Le président Denis Sassou Nguesso du Congo assiste à la conférence internationale sur le virus Ebola au Palais d'Egmont à Bruxelles, Belgique, 03 mars 2015. epa/ JULIEN WARNAND

Le président Denis Sassou Nguesso du Congo assiste à la conférence internationale sur le virus Ebola au Palais d'Egmont à Bruxelles, Belgique, 03 mars 2015. epa/ JULIEN WARNAND

Les autorités congolaises ont demandé le rappel de l'ambassadeur de l'Union européenne à Brazzaville après les critiques de Bruxelles sur le scrutin ayant permis la réélection en mars du président Denis Sassou Nguesso, ont déclaré des responsables congolais et européen.

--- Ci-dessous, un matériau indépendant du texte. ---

One subsystem of hp26695 (BioModels MODEL2404260001), a genome-scale metabolic model of an unnamed organism: 5 reactions and 7 genes.
The model assigns no subsystems; reactions are grouped by the KEGG pathway of their KEGG reaction.

1. Acetyl-CoA C-acetyltransferase, EC 2.3.1.9
   2 Acetyl-CoA ⇌ Acetoacetyl-CoA + CoA  (cytosol)
   Genes: HP0690

2. Acetyl-CoA carboxylase, EC 6.4.1.2
   Bicarbonate + Acetyl-CoA + ATP C10H12N5O13P3 → Malonyl CoA + ADP C10H12N5O10P2 + H+ + Phosphate  (cytosol)
   Genes: accA [HP0557] and accD [HP0950] and HP0371 and HP0370

3. Propionate kinase, EC 2.7.2.1, 2.7.2.15
   Propanoyl phosphate + ADP C10H12N5O10P2 ⇌ ATP C10H12N5O13P3 + Propionate (n-C3:0)  (cytosol)
   Genes: HP0903

4. 2 HydroxybutyrateNAD oxidoreductase, EC 1.1.1.27
   2 Hydroxybutyrate + 2 NAD+ → 2-Oxobutanoate + 2 NADH  (cytosol)

5. Pyruvate ferredoxin oxidoreductase, EC 1.2.7.1, 1.2.7.2
   2-Oxobutanoate + CoA + 2 Oxidized ferredoxin ⇌ Propanoyl-CoA + CO2 + 2 Reduced ferredoxin + H+  (cytosol)
   Genes: HP1108

Subsystem: Propanoate metabolism
methyl cellosolve
Rattus norvegicus, Comparative Toxicogenomics Database, MeSH C005219

Methyl cellosolve results in increased expression of mRNA:
- Aacs, Abhd13, Adam19, Adam6, Adipor2, Agtpbp1, Ahnak, Akr1c14, Alg13, Ankrd13c, Anp32e, Anxa3, Anxa7, Ap1s3, Armcx5, Arpp19, Atg7, Atrip, Bag3, Bnip3, C1galt1c1, Caprin1, Carmil1, Ccdc32, Ccn2, Cdc14b, Chmp1a, Chmp4b, Cnot6, Cstf2, Ctnnal1, Ctsl, Cul4b, Dbnl, Det1, Dmrtc1a, Dnajc18, Dram2, Dync1i1, Ehd3, Epha7, Etf1, Etfrf1, Exoc1, Fbxl7, Fndc3b, Fndc3c1, Fzr1, Galnt1, Gas2l1, Gnai1, Gng10, Gnpat, Golm1, Gtf2a1, Il24, Ipo5, Irag2, Itga6, Itgb1, Jade1, Katnb1, Kif21a, Krt19, Laptm4a, Lats2, Lgr4, Lman1, Lrrc10b, Lrrc56, Lyst, Maoa, Mapre1, Mcm10, Me2, Mllt3, Mob1b, Mrc1, Msmo1, Myo9a, Nacc1, Ncald, Nedd4, Nfs1, Ninj1, Nipsnap3a, Nisch, Nptx2, Nrarp, Nup160, Ostc, Pdcl3, Pfn2, Pgs1, Pid1, Pik3ap1, Plekhh1, Pmpca, Prnp, Pros1, Prpf4, Psmd5, Ptpn7, Rapgef2, Reck, Rfk, Rnf11l2, Rnf146, Rnf5, Rorb, Scgb1d2, Sesn1, Sfi1, Sgta, Slc12a1, Slc24a3, Slc30a1, Slc9a6, Slco2a1, Smad2, Smarca1, Spata31, Sptbn1, Strn, Taf1, Tbc1d25, Tceal8, Tdg, Tgfb3, Timp3, Tln2, Tmem41b, Tmtc2, Tspan4, Ttc13, Tulp2, Ube2d1, Usp11, Vamp8, Vangl1, Vcl, Wls, Wnk3, Ypel1, Zbtb22, Zfpm1, Zfp655, Zfp668 (PMID 21061450)
- Akt2, Akt3, Ap3m2, App, Arf3, Atf2, B4galt1, Bag6, Bcl10, Bcl2l1, Bcl2l11, C9, Cdkn1b, Cebpg, Cel, Chp1, Clint1, Cltc, Clu, Csnk1a1, Csnk1d, Cttn, Dbp, Dhcr7, E2f5, Egr3, Eloa, Eno2, Epn2, Esr1, Fah, Gapdh, Gata4, Gata6, Gdi2, Hk1, Hk2, Igf2, Jak2, Lyn, Mapk1, Mapk3, Mapk10, Mapk8ip1, Mxi1, Nab1, Nampt, Nfia, Nr2f2, Nr4a1, Pak2, Pfkfb2, Pla2g1b, Pla2g4a, Plcb3, Pou2f3, Prkar2a, Rab5a, Rab7a, Rnf4, Ros1, Sec14l2, Smad4, Snrk, Snx16, Soat1, Stat3, Stk17b, Stx2, Stx5, Stx6, Stxbp1, Sycp1, Tfrc, Thra, Tle4, Tmed2, Tp53, Vldlr, Wt1, Yy1, Zfp111 (PMID 19643169)
- Acat1, Cyp11a1, Hsd3b2, Nr5a2, Prl, Ptgfr, Scarb1, Star (PMID 21427058)
- Casp2, Hmga2, Mir125a, Mir134, Mir188, Mir320a, Mir451a, Mir760 (PMID 22008535)
- Gstp1, Hspa1b, Igfbp3 (PMID 16141653)
- Mir128-1, Mir423 (PMID 32418910)
- Prdx2, Sqstm1 (PMID 9681501)

Methyl cellosolve results in decreased expression of mRNA:
- Alb, Bcl11a, Ccl27, Coq6, Cyp11a1, Cyp17a1, Fam8a1, Fcrla, Gigyf1, Hao2, Hook3, Hsd3b1, Letm2, Mcm3ap, Npas2, Prlr, Rarres2, Slc27a3, Tbc1d7, Zfp609 (PMID 21061450)
- Aurka, Birc5, Csnk2a1, Dync1li1, Fbxo2, Hmgb2, Id2, Map3k12, Mta1, Nbn, Sycp1, Sycp2, Sync, Tfpt (PMID 19643169)
- Mir106b, Mir141, Mir18a, Mir19a, Mir20a, Mir363, Mir449a, Mir93 (PMID 22008535)
- Akr1c3, Ptgfr (PMID 21427058)
- Plk1 (PMID 9681501)

Methyl cellosolve results in decreased expression of protein:
- Apoh, Ces1d, Dpysl2, Dpysl3, Gapdh, Gc, Lmna, Pdha1, Pdia6, Pgm1, Phgdh, Pkm, Psmc3, St13, Stmn1, Tagln, Tpm1, Tst, Vim (PMID 15928459)
- Gpt (PMID 32418910)

Methyl cellosolve results in increased expression of protein:
- Anxa5, Atp5f1a, Cbr1, Eno1, Hibadh, Pebp1, Prdx6, Tubb2b, Uchl1 (PMID 15928459)
- Cyp11a1, Prl, Scarb1, Star (PMID 21427058)
- Cttn (PMID 19643169)

Methyl cellosolve metabolite results in increased expression of protein:
- Akap11, Mylk, Prkcg, Prkcz, Prkd1 (PMID 11794376)

Methyl cellosolve results in decreased activity of protein:
- Ache, Alad (PMID 8296314)

Methyl cellosolve affects the expression of mRNA:
- Cav1, Ccnd3 (PMID 19643169)

Methyl cellosolve metabolite results in increased phosphorylation of protein:
- Hsp90b1 (PMID 11794376)

Methyl cellosolve metabolite affects the expression of protein:
- Src (PMID 11794376)

Methyl cellosolve affects the expression of protein:
- Tf (PMID 15928459)

Interactions in context:
- methyl cellosolve inhibits the reaction [Bromocriptine results in increased expression of AKR1C3 mRNA] (PMID 21427058)
- Bromocriptine inhibits the reaction [methyl cellosolve results in increased expression of CYP11A1 mRNA] (PMID 21427058)
- Bromocriptine affects the reaction [methyl cellosolve results in increased expression of NR5A2 mRNA] (PMID 21427058)
- Bromocriptine inhibits the reaction [methyl cellosolve results in increased expression of PRL protein] (PMID 21427058)
- Bromocriptine inhibits the reaction [methyl cellosolve results in increased expression of SCARB1 mRNA] (PMID 21427058)

Effects on cell and tissue processes:
- methyl cellosolve results in decreased flagellated sperm motility, in Testis, Spermatozoa (PMID 30768127)
- methyl cellosolve affects miRNA metabolic process, in Testis, Spermatozoa (PMID 30768127)
- Fomepizole inhibits the reaction [methyl cellosolve results in increased negative regulation of immune response] (PMID 1526376)
- methyl cellosolve results in increased negative regulation of immune response (PMID 1526376)
- methyl cellosolve results in decreased spermatid development, in Testis (PMID 30768127)
- methyl cellosolve affects spermatogenesis, in Spermatozoa (PMID 32418910)
- methyl cellosolve results in increased vacuole organization, in Sertoli Cells (PMID 32418910)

"Nous avons formellement écrit à Bruxelles pour rappeler son ambassadrice (Saskia de Lang, ndlr) qui mène un activisme contraire à la Convention de Vienne", a déclaré à l'AFP un responsable au ministère des Affaires étrangères congolais sous couvert d'anonymat.

Une note verbale en date du 9 mai a été adressée à Bruxelles, a-t-on précisé de même source. "C'est le ministre des Affaires étrangères, Jean-Claude Gakosso, qui l'a transmise personnellement aux autorités de l'UE à Bruxelles'', a-t-on ajouté.

"L'UE a répondu à Brazzaville en date du 17 mai'', indique-t-on à la délégation de l'Union à Brazzaville. Dans ce courrier, l'UE soutient sa représentante et note que "toute décision de votre part à son égard aura un impact sur la relation confiante entre le l'UE et le Congo''.

Néerlandaise et âgée de 59 ans, Mme de Lang est chef de la mission diplomatique de l'UE au Congo depuis 2014.

Du côté de l'Union européenne, on estime que la "dégradation des relations (entre Brazzaville et l'UE) peut s'expliquer par les prises de position de la Haute représentante de l'UE (pour la politique extérieure, Federica Mogherini) au sujet de la présidentielle (du 20 mars) au Congo''.

Jugeant le processus électoral peu crédible, l'UE avait renoncé à envoyer une mission d'observateurs pour ce scrutin, remporté par M. Sassou Nguesso avec plus de 60% des voix. Né en 1943, M. Sassou Nguesso cumule plus de 30 ans de pouvoir. Cinq candidats ayant formé un front commun contre lui ont qualifié les résultats de "forfaiture".

Après la validation des résultats début avril par la Cour constitutionnelle, Mme Mogherini avait publié une déclaration critiquant "les sérieuses insuffisances de la gouvernance électorale" au Congo.

"Le processus post-électoral a été marqué par des atteintes aux droits de l'Homme, arrestations et intimidations de l'opposition et des médias. Ceci met en question la crédibilité des résultats", ajoutait-elle.